EXERCISE GOAL | Only the lines below, from the one with "Subsystem: C5-Branched dibasic" through the one with "Subsystem: archaetidylinositol biosynthesis", are to be written out, exactly.

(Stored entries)
● ● ● ● ● ● ●
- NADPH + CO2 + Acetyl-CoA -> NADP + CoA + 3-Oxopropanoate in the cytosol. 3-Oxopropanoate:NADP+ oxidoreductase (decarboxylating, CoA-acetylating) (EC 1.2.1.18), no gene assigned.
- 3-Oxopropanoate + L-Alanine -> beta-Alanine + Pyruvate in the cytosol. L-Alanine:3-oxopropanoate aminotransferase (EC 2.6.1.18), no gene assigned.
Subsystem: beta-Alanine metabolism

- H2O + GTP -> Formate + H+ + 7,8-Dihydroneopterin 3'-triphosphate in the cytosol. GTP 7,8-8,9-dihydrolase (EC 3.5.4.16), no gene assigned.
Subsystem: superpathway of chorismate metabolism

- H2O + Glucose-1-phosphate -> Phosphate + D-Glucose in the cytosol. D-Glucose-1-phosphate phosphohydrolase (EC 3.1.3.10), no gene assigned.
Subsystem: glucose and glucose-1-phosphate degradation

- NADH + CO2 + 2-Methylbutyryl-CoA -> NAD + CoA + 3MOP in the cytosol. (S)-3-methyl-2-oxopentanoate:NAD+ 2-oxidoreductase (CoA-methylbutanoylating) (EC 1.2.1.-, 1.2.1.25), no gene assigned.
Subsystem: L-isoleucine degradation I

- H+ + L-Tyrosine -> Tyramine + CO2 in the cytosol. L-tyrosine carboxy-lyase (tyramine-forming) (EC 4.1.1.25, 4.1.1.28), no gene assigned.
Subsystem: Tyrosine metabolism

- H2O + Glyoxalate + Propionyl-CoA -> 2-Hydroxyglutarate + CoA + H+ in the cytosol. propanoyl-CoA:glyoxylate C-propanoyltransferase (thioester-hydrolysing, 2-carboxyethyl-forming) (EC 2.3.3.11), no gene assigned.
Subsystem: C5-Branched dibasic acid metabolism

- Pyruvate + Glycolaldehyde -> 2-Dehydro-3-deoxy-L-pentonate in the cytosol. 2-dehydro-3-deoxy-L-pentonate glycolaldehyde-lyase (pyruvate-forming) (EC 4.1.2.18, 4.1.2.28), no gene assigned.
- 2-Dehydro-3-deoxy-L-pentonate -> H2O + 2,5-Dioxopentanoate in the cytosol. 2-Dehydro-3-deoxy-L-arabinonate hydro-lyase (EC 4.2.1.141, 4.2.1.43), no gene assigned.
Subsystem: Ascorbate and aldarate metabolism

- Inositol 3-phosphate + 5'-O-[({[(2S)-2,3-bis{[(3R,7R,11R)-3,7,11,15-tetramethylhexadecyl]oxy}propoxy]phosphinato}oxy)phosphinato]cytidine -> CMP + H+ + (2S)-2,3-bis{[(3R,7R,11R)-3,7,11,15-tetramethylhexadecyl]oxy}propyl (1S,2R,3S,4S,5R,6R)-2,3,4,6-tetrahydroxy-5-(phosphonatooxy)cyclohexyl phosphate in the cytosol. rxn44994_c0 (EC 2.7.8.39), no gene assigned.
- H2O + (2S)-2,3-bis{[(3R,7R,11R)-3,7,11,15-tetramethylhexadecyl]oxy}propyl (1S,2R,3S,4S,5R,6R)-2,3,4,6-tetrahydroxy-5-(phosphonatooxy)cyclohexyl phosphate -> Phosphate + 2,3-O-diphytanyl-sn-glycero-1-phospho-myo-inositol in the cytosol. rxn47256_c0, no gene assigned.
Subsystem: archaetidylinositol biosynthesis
● ● ● ● ● ● ●
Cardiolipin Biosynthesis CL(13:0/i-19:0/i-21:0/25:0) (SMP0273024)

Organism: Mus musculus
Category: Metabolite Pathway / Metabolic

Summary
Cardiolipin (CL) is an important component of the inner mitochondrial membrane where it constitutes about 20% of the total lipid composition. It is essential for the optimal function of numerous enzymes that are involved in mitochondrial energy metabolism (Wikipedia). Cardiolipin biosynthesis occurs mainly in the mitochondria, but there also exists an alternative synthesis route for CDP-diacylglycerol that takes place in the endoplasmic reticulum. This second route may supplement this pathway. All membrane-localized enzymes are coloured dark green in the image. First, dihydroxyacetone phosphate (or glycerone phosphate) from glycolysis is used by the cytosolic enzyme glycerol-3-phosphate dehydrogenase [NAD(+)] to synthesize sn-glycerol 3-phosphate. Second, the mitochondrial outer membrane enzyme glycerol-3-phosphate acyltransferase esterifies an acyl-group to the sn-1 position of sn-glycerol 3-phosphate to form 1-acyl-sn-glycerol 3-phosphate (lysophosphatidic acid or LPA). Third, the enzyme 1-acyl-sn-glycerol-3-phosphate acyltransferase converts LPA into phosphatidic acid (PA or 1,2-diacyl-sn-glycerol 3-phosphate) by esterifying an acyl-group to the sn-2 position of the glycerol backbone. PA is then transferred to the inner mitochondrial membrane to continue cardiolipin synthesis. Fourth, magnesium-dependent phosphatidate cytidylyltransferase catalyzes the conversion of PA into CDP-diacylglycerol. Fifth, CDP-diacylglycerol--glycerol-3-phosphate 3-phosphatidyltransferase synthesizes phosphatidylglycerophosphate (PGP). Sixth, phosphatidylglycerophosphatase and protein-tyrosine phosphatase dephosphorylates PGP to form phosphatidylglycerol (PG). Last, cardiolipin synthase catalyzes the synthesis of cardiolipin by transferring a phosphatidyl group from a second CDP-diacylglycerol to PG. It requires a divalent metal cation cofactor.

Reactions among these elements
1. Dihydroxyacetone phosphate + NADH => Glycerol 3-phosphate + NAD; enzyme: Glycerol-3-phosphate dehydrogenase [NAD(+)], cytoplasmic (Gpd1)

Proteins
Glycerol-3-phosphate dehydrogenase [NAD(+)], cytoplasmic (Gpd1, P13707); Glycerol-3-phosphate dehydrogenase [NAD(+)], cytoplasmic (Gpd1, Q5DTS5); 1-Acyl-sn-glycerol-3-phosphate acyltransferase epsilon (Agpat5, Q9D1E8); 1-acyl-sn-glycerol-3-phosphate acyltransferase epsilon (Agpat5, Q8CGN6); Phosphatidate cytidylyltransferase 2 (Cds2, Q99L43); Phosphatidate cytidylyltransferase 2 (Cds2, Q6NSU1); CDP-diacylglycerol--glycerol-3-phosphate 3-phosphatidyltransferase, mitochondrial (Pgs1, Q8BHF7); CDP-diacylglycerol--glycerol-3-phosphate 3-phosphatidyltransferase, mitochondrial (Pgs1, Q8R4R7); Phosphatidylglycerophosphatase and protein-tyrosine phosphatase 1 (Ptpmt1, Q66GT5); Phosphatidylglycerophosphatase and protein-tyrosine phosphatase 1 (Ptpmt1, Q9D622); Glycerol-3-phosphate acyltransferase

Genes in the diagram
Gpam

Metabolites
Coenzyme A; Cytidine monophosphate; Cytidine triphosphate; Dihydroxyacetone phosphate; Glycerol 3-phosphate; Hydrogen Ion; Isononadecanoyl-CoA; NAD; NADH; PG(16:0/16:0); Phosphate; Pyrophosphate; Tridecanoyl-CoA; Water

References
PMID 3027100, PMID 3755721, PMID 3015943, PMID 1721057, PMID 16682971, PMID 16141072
● ● ● ● ● ● ●
OUTPUT BELOW |
Subsystem: C5-Branched dibasic acid metabolism

- Pyruvate + Glycolaldehyde -> 2-Dehydro-3-deoxy-L-pentonate in the cytosol. 2-dehydro-3-deoxy-L-pentonate glycolaldehyde-lyase (pyruvate-forming) (EC 4.1.2.18, 4.1.2.28), no gene assigned.
- 2-Dehydro-3-deoxy-L-pentonate -> H2O + 2,5-Dioxopentanoate in the cytosol. 2-Dehydro-3-deoxy-L-arabinonate hydro-lyase (EC 4.2.1.141, 4.2.1.43), no gene assigned.
Subsystem: Ascorbate and aldarate metabolism

- Inositol 3-phosphate + 5'-O-[({[(2S)-2,3-bis{[(3R,7R,11R)-3,7,11,15-tetramethylhexadecyl]oxy}propoxy]phosphinato}oxy)phosphinato]cytidine -> CMP + H+ + (2S)-2,3-bis{[(3R,7R,11R)-3,7,11,15-tetramethylhexadecyl]oxy}propyl (1S,2R,3S,4S,5R,6R)-2,3,4,6-tetrahydroxy-5-(phosphonatooxy)cyclohexyl phosphate in the cytosol. rxn44994_c0 (EC 2.7.8.39), no gene assigned.
- H2O + (2S)-2,3-bis{[(3R,7R,11R)-3,7,11,15-tetramethylhexadecyl]oxy}propyl (1S,2R,3S,4S,5R,6R)-2,3,4,6-tetrahydroxy-5-(phosphonatooxy)cyclohexyl phosphate -> Phosphate + 2,3-O-diphytanyl-sn-glycero-1-phospho-myo-inositol in the cytosol. rxn47256_c0, no gene assigned.
Subsystem: archaetidylinositol biosynthesis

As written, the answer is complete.